RGS17: pathway-derived functional interactions
Reactome functional interaction network. Organism: Homo sapiens.

- RGS17 acts on [activation, same complex, shared input] GNAZ.
- RGS17 acts on [catalysis, same complex, shared input] GNAI1, GNAI2, GNAI3.
- RGS17 acts on [catalysis] GNAO1.
- RGS17 is functionally linked, without direction, to [same complex, shared input] GNA11, GNA14, GNA15, GNAQ, GNAT3.
FAM47E-STBD1 (Homo sapiens): relations recorded in Comparative Toxicogenomics Database

FAM47E-STBD1 is affected by acrolein [PMID 32699268]; alpha-pinene [PMID 32699268]; cisplatin [PMID 27392435]; ozone [PMID 32699268, 35430440]; urethane [PMID 28818685]; volatile organic compound [PMID 32699268].
Propanoyl-CoA => 2-Oxobutanoate. Reaction R01199: 2 Oxidized ferredoxin + 2-Oxobutanoate + CoA <=> 2 Reduced ferredoxin + Propanoyl-CoA + CO2 + 2 H+ [EC 1.2.7.1]. Catalysed by pyruvate ferredoxin oxidoreductase alpha subunit (porA, K00169); pyruvate ferredoxin oxidoreductase beta subunit (porB, K00170); pyruvate ferredoxin oxidoreductase delta subunit (porD, K00171); pyruvate ferredoxin oxidoreductase gamma subunit (porC, porG, K00172); 2-oxoisovalerate/pyruvate ferredoxin oxidoreductase gamma subunit (vorG, porG, K00189).
Links 2-Oxobutanoate and Propanoyl phosphate. Reaction R00993: 2-Oxobutanoate + Orthophosphate + Oxygen <=> Propanoyl phosphate + CO2 + Hydrogen peroxide [EC 1.2.3.-].
Propanoyl phosphate <=> Propanoyl-CoA. Reaction R00921: Propanoyl-CoA + Orthophosphate <=> Propanoyl phosphate + CoA [EC 2.3.1.222, 2.3.1.8]. Catalysed by phosphate acetyltransferase (pta, K00625); phosphate acetyltransferase (pta, K13788); phosphate propanoyltransferase (pduL, K13923); putative phosphotransacetylase (K15024). Genes: E. coli pta.
Propanoyl-CoA => Succinyl-CoA. Reaction R11773: Propanoyl-CoA + Succinate <=> Succinyl-CoA + Propanoate [EC 2.8.3.27, 2.8.3.-]. Catalysed by propionyl-CoA:succinyl-CoA transferase (scpC, K22214). Genes: E. coli scpC.
2-Oxobutanoate <=> Propanoyl-CoA. Reaction R06987: 2-Oxobutanoate + CoA <=> Propanoyl-CoA + Formate [EC 2.3.1.54]. Catalysed by formate C-acetyltransferase (pflD, K00656). Genes: E. coli pflB, tdcE.
Thiamin diphosphate + 2-Oxobutanoate => 2-(alpha-Hydroxypropyl)thiamine diphosphate. Reaction R10996: 2-Oxobutanoate + Thiamin diphosphate <=> 2-(alpha-Hydroxypropyl)thiamine diphosphate + CO2 [EC 1.2.4.4]. Catalysed by 2-oxoisovalerate dehydrogenase E1 component subunit alpha (BCKDHA, bkdA1, K00166); 2-oxoisovalerate dehydrogenase E1 component subunit beta (BCKDHB, bkdA2, K00167); 2-oxoisovalerate dehydrogenase E1 component (bkdA, K11381). Genes: human BCKDHA, BCKDHB; Arabidopsis AT1G21400, AT5G09300, AT5G34780, BCDH_BETA1, DIN4.
Reaction R10997: 2-(alpha-Hydroxypropyl)thiamine diphosphate + Enzyme N6-(lipoyl)lysine <=> Enzyme N6-(S-propyldihydrolipoyl)lysine + Thiamin diphosphate [EC 1.2.4.4]. Catalysed by 2-oxoisovalerate dehydrogenase E1 component subunit alpha (BCKDHA, bkdA1, K00166); 2-oxoisovalerate dehydrogenase E1 component subunit beta (BCKDHB, bkdA2, K00167); 2-oxoisovalerate dehydrogenase E1 component (bkdA, K11381). Genes: human BCKDHA, BCKDHB; Arabidopsis AT1G21400, AT5G09300, AT5G34780, BCDH_BETA1, DIN4.
Enzyme N6-(S-propyldihydrolipoyl)lysine => Enzyme N6-(dihydrolipoyl)lysine + Propanoyl-CoA. Reaction R10998: Propanoyl-CoA + Enzyme N6-(dihydrolipoyl)lysine <=> CoA + Enzyme N6-(S-propyldihydrolipoyl)lysine [EC 2.3.1.168]. Catalysed by 2-oxoisovalerate dehydrogenase E2 component (dihydrolipoyl transacylase) (DBT, bkdB, K09699). Genes: human DBT; Arabidopsis BCE2.
Enzyme N6-(dihydrolipoyl)lysine => Enzyme N6-(lipoyl)lysine. Reaction R07618: Enzyme N6-(dihydrolipoyl)lysine + NAD+ <=> Enzyme N6-(lipoyl)lysine + NADH + H+ [EC 1.8.1.4]. Catalysed by dihydrolipoyl dehydrogenase (DLD, lpd, K00382). Genes: human DLD; budding yeast LPD1; Arabidopsis mtLPD1, LPD1, mtLPD2, AT4G16155; E. coli lpd.
Propanoate <=> Propanoyl-CoA. Reaction R00928: Acetyl-CoA + Propanoate <=> Acetate + Propanoyl-CoA [EC 2.8.3.1]. Catalysed by propionate CoA-transferase (pct, K01026).
Propanoate <=> Propanoyl phosphate. Reaction R01353: ATP + Propanoate <=> ADP + Propanoyl phosphate [EC 2.7.2.1, 2.7.2.15]. Catalysed by acetate kinase (ackA, K00925); propionate kinase (tdcD, K00932); propionate kinase (pduW, K19697). Genes: E. coli ackA, tdcD.
Propanoate => Acrylic acid. Reaction R13136: Propanoate + NAD+ <=> Acrylic acid + NADH + H+ [EC 1.3.1.125]. Catalysed by acrylate reductase (ard, K26355).
Propenoyl-CoA => Propanoyl-CoA. Reaction R00919: Propanoyl-CoA + NADP+ <=> Propenoyl-CoA + NADPH + H+ [EC 1.3.1.84, 1.3.1.-]. Catalysed by acrylyl-CoA reductase (NADPH) (acuI, K19745). Genes: E. coli yhdH.
Propenoyl-CoA => beta-Alanyl-CoA. Reaction R03046: beta-Alanyl-CoA <=> Propenoyl-CoA + Ammonia [EC 4.3.1.6]. Enzyme: beta-alanyl-CoA ammonia-lyase.
Propenoyl-CoA => Propanoyl-CoA. Reaction R10161: Propanoyl-CoA + NAD+ <=> Propenoyl-CoA + NADH + H+ [EC 1.3.1.95]. Catalysed by acrylyl-CoA reductase (NADH) (acrC, K20143).
Links 3-Hydroxypropionyl-CoA and 3-Oxopropionyl-CoA. Reaction R04919: 3-Hydroxypropionyl-CoA + NADP+ <=> 3-Oxopropionyl-CoA + NADPH + H+ [EC 1.1.1.-].
3-Oxopropanoate <=> beta-Alanine. Reaction R00907: L-Alanine + 3-Oxopropanoate <=> Pyruvate + beta-Alanine [EC 2.6.1.18]. Catalysed by beta-alanine--pyruvate transaminase (K00822).
beta-Alanine <=> 3-Oxopropanoate. Reaction R00908: beta-Alanine + 2-Oxoglutarate <=> 3-Oxopropanoate + L-Glutamate [EC 2.6.1.120, 2.6.1.19, 2.6.1.55]. Catalysed by 4-aminobutyrate aminotransferase (puuE, K00823); 4-aminobutyrate aminotransferase / (S)-3-amino-2-methylpropionate transaminase / 5-aminovalerate transaminase (gabT, K07250); 4-aminobutyrate aminotransferase / (S)-3-amino-2-methylpropionate transaminase (ABAT, K13524); beta-alanine---2-oxoglutarate transaminase (pydD, K25571). Genes: human ABAT; budding yeast UGA1; E. coli puuE, gabT.
Reaction R00914: beta-Alanine <=> beta-Alanyl-CoA [EC 2.8.3.-].
Acetyl-CoA => Malonyl-CoA. Reaction R00742: ATP + Acetyl-CoA + HCO3- <=> ADP + Orthophosphate + Malonyl-CoA [EC 6.4.1.2]. Catalysed by acetyl-CoA carboxylase / biotin carboxylase 2 (ACACB, K01946); acetyl-CoA carboxylase, biotin carboxylase subunit (accC, K01961); acetyl-CoA carboxylase carboxyl transferase subunit alpha (accA, K01962); acetyl-CoA carboxylase carboxyl transferase subunit beta (accD, K01963); acetyl-CoA/propionyl-CoA carboxylase (K01964); acetyl-CoA carboxylase biotin carboxyl carrier protein (accB, bccP, K02160); acetyl-CoA carboxylase / biotin carboxylase 1 (ACACA, K11262); acetyl-CoA/propionyl-CoA/long-chain acyl-CoA carboxylase, biotin carboxylase, biotin carboxyl carrier protein (bccA, pccA, K11263); acetyl-CoA/propionyl-CoA carboxylase (K15036); biotin carboxyl carrier protein (K15037); acetyl-CoA/propionyl-CoA carboxylase carboxyl transferase subunit (accD6, K18472); acetyl-CoA/propionyl-CoA carboxylase carboxyl transferase subunit (pccB, K19312); acetyl-CoA/propionyl-CoA carboxylase, PccX subunit (pccX, K22568). Genes: human ACACB, ACACA; budding yeast HFA1, ACC1; Arabidopsis CAC2, CAC3, accD, BCCP2, CAC1, ACC1, ACC2; E. coli accC, accA, accD, accB.
Malonyl-CoA => Acetyl-CoA. Reaction R00233: Malonyl-CoA <=> Acetyl-CoA + CO2 [EC 4.1.1.9]. Catalysed by malonyl-CoA decarboxylase (MLYCD, K01578). Genes: human MLYCD; Arabidopsis AT4G04320.
Malonyl-CoA <=> Acetyl-CoA. Reaction R00353: Malonyl-CoA + Pyruvate <=> Acetyl-CoA + Oxaloacetate [EC 2.1.3.1]. Catalysed by methylmalonyl-CoA carboxyltransferase 5S subunit (K03416); methylmalonyl-CoA carboxyltransferase 12S subunit (K17489); methylmalonyl-CoA carboxyltransferase 1.3S subunit (K17490).
Malonyl-CoA => 3-Oxopropanoate. Reaction R00740: 3-Oxopropanoate + CoA + NADP+ <=> Malonyl-CoA + NADPH + H+ [EC 1.2.1.75]. Catalysed by malonyl-CoA reductase / 3-hydroxypropionate dehydrogenase (NADP+) (mcr, K14468).
Links Malonyl-CoA and 3-Oxopropionyl-CoA. Reaction R00744: Malonyl-CoA + NADPH + H+ <=> 3-Oxopropionyl-CoA + NADP+ + H2O.
(S)-Methylmalonyl-CoA => Propanoyl-CoA. Reaction R00923: (S)-Methylmalonyl-CoA <=> Propanoyl-CoA + CO2 [EC 4.1.1.-]. Catalysed by methylmalonyl-CoA decarboxylase (scpB, mmcD, K11264); ethylmalonyl-CoA/methylmalonyl-CoA decarboxylase (ECHDC1, K18426). Genes: human ECHDC1; E. coli scpB.
(S)-Methylmalonyl-CoA <=> Propanoyl-CoA. Reaction R00930: (S)-Methylmalonyl-CoA + Pyruvate <=> Propanoyl-CoA + Oxaloacetate [EC 2.1.3.1]. Catalysed by methylmalonyl-CoA carboxyltransferase 5S subunit (K03416).
(S)-Methylmalonyl-CoA => Methylmalonate. Reaction R02764: (S)-Methylmalonyl-CoA + H2O <=> Methylmalonate + CoA [EC 3.1.2.17]. Enzyme: (S)-methylmalonyl-CoA hydrolase.
Reaction R03872: Methylmalonate <=> (S)-Methylmalonate semialdehyde.
(S)-Methylmalonate semialdehyde => Propanoyl-CoA. Reaction R00935: (S)-Methylmalonate semialdehyde + CoA + NAD+ <=> Propanoyl-CoA + CO2 + NADH + H+ [EC 1.2.1.27]. Catalysed by malonate-semialdehyde dehydrogenase (acetylating) / methylmalonate-semialdehyde dehydrogenase (mmsA, iolA, K00140). Genes: human ALDH6A1; Arabidopsis ALDH6B2.
(S)-Methylmalonate semialdehyde => (R)-Methylmalonyl-CoA. Reaction R03381: (S)-Methylmalonate semialdehyde + CoA + NAD+ <=> (R)-Methylmalonyl-CoA + NADH + H+ [EC 1.2.1.-].
Succinate <=> Succinyl-CoA. Reaction R00405: ATP + Succinate + CoA <=> ADP + Orthophosphate + Succinyl-CoA [EC 6.2.1.5]. Catalysed by succinyl-CoA synthetase alpha subunit (sucD, K01902); succinyl-CoA synthetase beta subunit (sucC, K01903). Genes: E. coli sucD, sucC.
Succinate <=> Succinyl-CoA. Reaction R00432: GTP + Succinate + CoA <=> GDP + Orthophosphate + Succinyl-CoA [EC 6.2.1.4]. Catalysed by succinyl-CoA synthetase alpha subunit (LSC1, K01899); succinyl-CoA synthetase beta subunit (LSC2, K01900). Genes: human SUCLG1, SUCLG2, SUCLA2; budding yeast LSC1, LSC2; Arabidopsis AT5G08300, AT5G23250, AT2G20420.
Category: Simple Endometrial Hyperplasia
Organism: Homo sapiens
Source: DisGeNet, disease

Members (5):
- CDKN1C, CELSR2, CSRP1, DDX1, PTEN
Organism: Homo sapiens
Modification: ubiquitination

Substrates and sites (the sources may list a subunit or partner of the modifying enzyme):
- RAC1: Lys147 [SIGNOR; PMID 23864022]

Enzyme: HACE1
Protein name: E3 ubiquitin-protein ligase HACE1
mmu-miR-369-5p
Mus musculus, miRTarBase

Content: experimentally tested microRNA to target interactions; genes are those of the organism named

Weak evidence from HITS-CLIP, PMID 21258322 (1):
Ifi203
kcat:
- 0.12 s-1 for 2-nitrotoluene (mutant I204A, pH 6.8, 30°C); Acidovorax sp. [Mahan 2015]
- 0.13 s-1 for 3-nitrotoluene (mutant A405G, pH 6.8, 30°C); Acidovorax sp. [Mahan 2015]
- 0.15 s-1 for 3-nitrotoluene (wild-type, pH 6.8, 30°C); Acidovorax sp. [Mahan 2015]
- 0.16 s-1 for 2-nitrotoluene (pH 6.8, 30°C); Acidovorax sp. [Mahan 2015]
- 0.19 s-1 for 2-nitrotoluene (mutant A405G, pH 6.8, 30°C); Acidovorax sp. [Mahan 2015]
- 0.19 s-1 for nitrobenzene (mutant I204A, pH 6.8, 30°C); Acidovorax sp. [Mahan 2015]
- 0.21 s-1 for 2-nitrotoluene (mutant I204T, pH 6.8, 30°C); Acidovorax sp. [Mahan 2015]
- 0.21 s-1 for 3-nitrotoluene (mutant I204T, pH 6.8, 30°C); Acidovorax sp. [Mahan 2015]
- 0.22 s-1 for nitrobenzene (mutant I204T, pH 6.8, 30°C); Acidovorax sp. [Mahan 2015]
- 0.23 s-1 for nitrobenzene (mutant A405G, pH 6.8, 30°C); Acidovorax sp. [Mahan 2015]
- 0.25 s-1 for 2-nitrotoluene (mutant I204V, pH 6.8, 30°C); Acidovorax sp. [Mahan 2015]
- 0.25 s-1 for nitrobenzene (mutant I204V, pH 6.8, 30°C); Acidovorax sp. [Mahan 2015]
- 0.26 s-1 for 3-nitrotoluene (mutant I204V, pH 6.8, 30°C); Acidovorax sp. [Mahan 2015]
- 0.27 s-1 for 3-nitrotoluene (mutant I204A, pH 6.8, 30°C); Acidovorax sp. [Mahan 2015]
- 0.27 s-1 for 3-nitrotoluene (pH 6.8, 30°C); Acidovorax sp. [Mahan 2015]
- 0.27 s-1 for nitrobenzene (wild-type, pH 6.8, 30°C); Acidovorax sp. [Mahan 2015]
- 0.3 s-1 for nitrobenzene (pH 6.8, 30°C); Acidovorax sp. [Mahan 2015]
- 0.34 s-1 for 2-nitrotoluene (wild-type, pH 6.8, 30°C); Acidovorax sp. [Mahan 2015]
- 2.3 s-1 for 2-nitrotoluene (pH 6.8, 30°C); Acidovorax sp. [Parales 2005]
- 2.4 s-1 for Naphthalene (pH 6.8, 30°C); Acidovorax sp. [Parales 2005]

kcat/KM:
- 12 mM-1 s-1 for 2-nitrotoluene (pH 6.8, 30°C); Acidovorax sp. [Mahan 2015]
- 160 mM-1 s-1 for 2-nitrotoluene (mutant A405G, pH 6.8, 30°C); Acidovorax sp. [Mahan 2015]
- 17 mM-1 s-1 for 3-nitrotoluene (mutant A405G, pH 6.8, 30°C); Acidovorax sp. [Mahan 2015]
- 22 mM-1 s-1 for nitrobenzene (mutant I204T, pH 6.8, 30°C); Acidovorax sp. [Mahan 2015]
- 29 mM-1 s-1 for 3-nitrotoluene (mutant I204A, pH 6.8, 30°C); Acidovorax sp. [Mahan 2015]
- 3.7 mM-1 s-1 for 3-nitrotoluene (wild-type, pH 6.8, 30°C); Acidovorax sp. [Mahan 2015]
- 37 mM-1 s-1 for 2-nitrotoluene (mutant I204T, pH 6.8, 30°C); Acidovorax sp. [Mahan 2015]
- 37 mM-1 s-1 for nitrobenzene (mutant A405G, pH 6.8, 30°C); Acidovorax sp. [Mahan 2015]
- 39 mM-1 s-1 for 3-nitrotoluene (mutant I204T, pH 6.8, 30°C); Acidovorax sp. [Mahan 2015]
- 4 mM-1 s-1 for nitrobenzene (mutant I204A, pH 6.8, 30°C); Acidovorax sp. [Mahan 2015]
- 53 mM-1 s-1 for nitrobenzene (mutant I204V, pH 6.8, 30°C); Acidovorax sp. [Mahan 2015]
- 58 mM-1 s-1 for nitrobenzene (wild-type, pH 6.8, 30°C); Acidovorax sp. [Mahan 2015]
- 6.5 mM-1 s-1 for 2-nitrotoluene (mutant I204A, pH 6.8, 30°C); Acidovorax sp. [Mahan 2015]
- 65 mM-1 s-1 for 3-nitrotoluene (pH 6.8, 30°C); Acidovorax sp. [Mahan 2015]
- 67 mM-1 s-1 for nitrobenzene (pH 6.8, 30°C); Acidovorax sp. [Mahan 2015]
- 68 mM-1 s-1 for 3-nitrotoluene (mutant I204V, pH 6.8, 30°C); Acidovorax sp. [Mahan 2015]
- 83 mM-1 s-1 for 2-nitrotoluene (mutant I204V, pH 6.8, 30°C); Acidovorax sp. [Mahan 2015]
- 90 mM-1 s-1 for 2-nitrotoluene (wild-type, pH 6.8, 30°C); Acidovorax sp. [Mahan 2015]

Function:
- physiological function (Acidovorax sp. strain JS42 uses 2-nitrotoluene as a sole source of carbon and energy. The first enzyme of the degradation pathway, 2-nitrotoluene 2,3-dioxygenase, adds both atoms of molecular oxygen to 2-nitrotoluene, forming nitrite and 3-methylcatechol); Acidovorax sp. [Mahan 2015]
- physiological function (Escherichia coli cells expressing dioxygenase genes cnbAaAbAcAd convert 2-chloronitrobenzene to 3-chlorocatechol with concomitant nitrite release. The cnbCDEF gene cluster, homologous to a 3-chlorocatechol degradation cluster in Sphingomonas sp. strain TFD44, probably contains all of the genes necessary for the conversion of 3-chlorocatechol to 3-oxoadipate); Pseudomonas stutzeri ZWLR2-1 [Liu 2011]

Variants:
- construction of hybrid dioxygenases with the genes encoding 2-nitrotoluene 2,3-dioxygenase from Pseudomonas sp. strain JS42 and 2,4-dinitrotoluene dioxygenase from Burkholderia sp. strain DNT. The C-terminal region of the large subunit of the oxygenase component is responsible for the enzyme specificity differences observed between 2-nitrotoluene 2,3-dioxygenase and 2,4-dinitrotoluene dioxygenase; Pseudomonas sp. [Parales 1998]
- individual expression of each subunit and separate purification. The active recombinant enzyme can be reconstituted in vitro by mixing all three purified subunits; Diaphorobacter sp. DS2 [Singh 2014]
- A405G (synthesizes 17% 3-methylcatechol, 83% 4-methylcatechol from substrate 3-nitrotoluene); Acidovorax sp. [Mahan 2015]
- E204I (the mutation causes a shift in preference from meta- to ortho-substituted substrates, such as 2-chloronitrobenzene, 2-nitrotoluene, and 2,3-dichloronitrobenzene. Unexpectedly, 2,3-dichloronitrobenzene is still a primary substrate of the variant); Diaphorobacter sp. JS3051 [Li 2021]
- F293H (mutation in alpha-subunit of oxygenase, residue is important for determining regiospecificity with nitroarene substrates and enantiospecificity with naphthalene); Comamonas sp. [Ju 2006]
- F293I (mutation in alpha-subunit of oxygenase, residue is important for determining regiospecificity with nitroarene substrates and enantiospecificity with naphthalene); Comamonas sp. [Ju 2006]
- F293Q (mutation in alpha-subunit of oxygenase, residue is important for determining regiospecificity with nitroarene substrates and enantiospecificity with naphthalene. Mutant is 2.5 times faster than wild-type at oxidizing 2,6-dinitrotoluene while retaining a similar Km for the substrate); Comamonas sp. [Ju 2006]
- F350T (contrary to wild-type, mutant produces 3-methyl-4-nitrocatechol from 2,6-dinitrotoluene and 3-amino-4-methyl-5-nitrocatechol and 2-amino-4,6-dinitrobenzyl alcohol from 2-amino-4,6-dinitrotoluene, and mutant releases nitrite from 2,3-dinitrotoluene sixfold faster than wild-type); Ralstonia sp. [Keenan 2005]
- F350T/G407S (double mutant increases the rate of oxidation of 2,3-dinitrotoluene, 2,6-dinitrotoluene , and 2-amino-4,6-dinitrotoluene threefold relative to variant F350T); Ralstonia sp. [Keenan 2005]
- G50S/L225R/A269T (mutant displays increased rate of 4-amino-2-nitrotoluene oxidation and additionally produces oxidation product 4-amino-2-nitrocresol (enhanced 11fold relative to wild-type) as well as 4-amino-2-nitrobenzyl alcohol); Ralstonia sp. [Keenan 2005]
- I204A (synthesizes 2% 3-methylcatechol, 97% 4-methylcatechol and 1% 3-nitrobenzyl alcohol from substrate 3-nitrotoluene); Acidovorax sp. [Mahan 2015]
- I204T (synthesizes 5% 3-methylcatechol, 93% 4-methylcatechol and 2% 3-nitrobenzyl alcohol from substrate 3-nitrotoluene); Acidovorax sp. [Mahan 2015]
- I204V (synthesizes 13% 3-methylcatechol, 83% 4-methylcatechol and 5% 3-nitrobenzyl alcohol from substrate 3-nitrotoluene); Acidovorax sp. [Mahan 2015]
- I350F (mutation in alpha-subunit of oxygenase, residue is important for determining regiospecificity with nitroarene substrates and enantiospecificity with naphthalene. Most mononitrotoluene oxidation products formed by the N258V mutant are nitrobenzyl alcohols rather than catechols); Comamonas sp. [Ju 2006]
- I350T (mutation in alpha-subunit of oxygenase, residue is important for determining regiospecificity with nitroarene substrates and enantiospecificity with naphthalene); Comamonas sp. [Ju 2006]
- L225R (12fold faster generation of 4-amino-2-nitrocresol and production of 4-amino-2-nitrobenzyl alcohol from 4-amino-2-nitrotoluene as well as 24fold faster generation of nitrite and 15fold faster generation of 2,3-dinitrobenzyl alcohol from 2,3-dinitrotoluene); Ralstonia sp. [Keenan 2005]
- N258V (mutation in alpha-subunit of oxygenase, residue is important for determining regiospecificity with nitroarene substrates and enantiospecificity with naphthalene. Up to 99% of the mononitrotoluene oxidation products formed by the N258V mutant are nitrobenzyl alcohols rather than catechols); Comamonas sp. [Ju 2006]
★ ★ ★ ★
Only one part of the material above is to be transcribed, namely the lines starting with the line that has "- CDKN1C, CELSR2, CSRP1, DDX1, PTEN" and going on through the line that has "- 0.3 s-1 for", exactly as they stand.

- CDKN1C, CELSR2, CSRP1, DDX1, PTEN
Organism: Homo sapiens
Modification: ubiquitination

Substrates and sites (the sources may list a subunit or partner of the modifying enzyme):
- RAC1: Lys147 [SIGNOR; PMID 23864022]

Enzyme: HACE1
Protein name: E3 ubiquitin-protein ligase HACE1
mmu-miR-369-5p
Mus musculus, miRTarBase

Content: experimentally tested microRNA to target interactions; genes are those of the organism named

Weak evidence from HITS-CLIP, PMID 21258322 (1):
Ifi203
kcat:
- 0.12 s-1 for 2-nitrotoluene (mutant I204A, pH 6.8, 30°C); Acidovorax sp. [Mahan 2015]
- 0.13 s-1 for 3-nitrotoluene (mutant A405G, pH 6.8, 30°C); Acidovorax sp. [Mahan 2015]
- 0.15 s-1 for 3-nitrotoluene (wild-type, pH 6.8, 30°C); Acidovorax sp. [Mahan 2015]
- 0.16 s-1 for 2-nitrotoluene (pH 6.8, 30°C); Acidovorax sp. [Mahan 2015]
- 0.19 s-1 for 2-nitrotoluene (mutant A405G, pH 6.8, 30°C); Acidovorax sp. [Mahan 2015]
- 0.19 s-1 for nitrobenzene (mutant I204A, pH 6.8, 30°C); Acidovorax sp. [Mahan 2015]
- 0.21 s-1 for 2-nitrotoluene (mutant I204T, pH 6.8, 30°C); Acidovorax sp. [Mahan 2015]
- 0.21 s-1 for 3-nitrotoluene (mutant I204T, pH 6.8, 30°C); Acidovorax sp. [Mahan 2015]
- 0.22 s-1 for nitrobenzene (mutant I204T, pH 6.8, 30°C); Acidovorax sp. [Mahan 2015]
- 0.23 s-1 for nitrobenzene (mutant A405G, pH 6.8, 30°C); Acidovorax sp. [Mahan 2015]
- 0.25 s-1 for 2-nitrotoluene (mutant I204V, pH 6.8, 30°C); Acidovorax sp. [Mahan 2015]
- 0.25 s-1 for nitrobenzene (mutant I204V, pH 6.8, 30°C); Acidovorax sp. [Mahan 2015]
- 0.26 s-1 for 3-nitrotoluene (mutant I204V, pH 6.8, 30°C); Acidovorax sp. [Mahan 2015]
- 0.27 s-1 for 3-nitrotoluene (mutant I204A, pH 6.8, 30°C); Acidovorax sp. [Mahan 2015]
- 0.27 s-1 for 3-nitrotoluene (pH 6.8, 30°C); Acidovorax sp. [Mahan 2015]
- 0.27 s-1 for nitrobenzene (wild-type, pH 6.8, 30°C); Acidovorax sp. [Mahan 2015]
- 0.3 s-1 for nitrobenzene (pH 6.8, 30°C); Acidovorax sp. [Mahan 2015]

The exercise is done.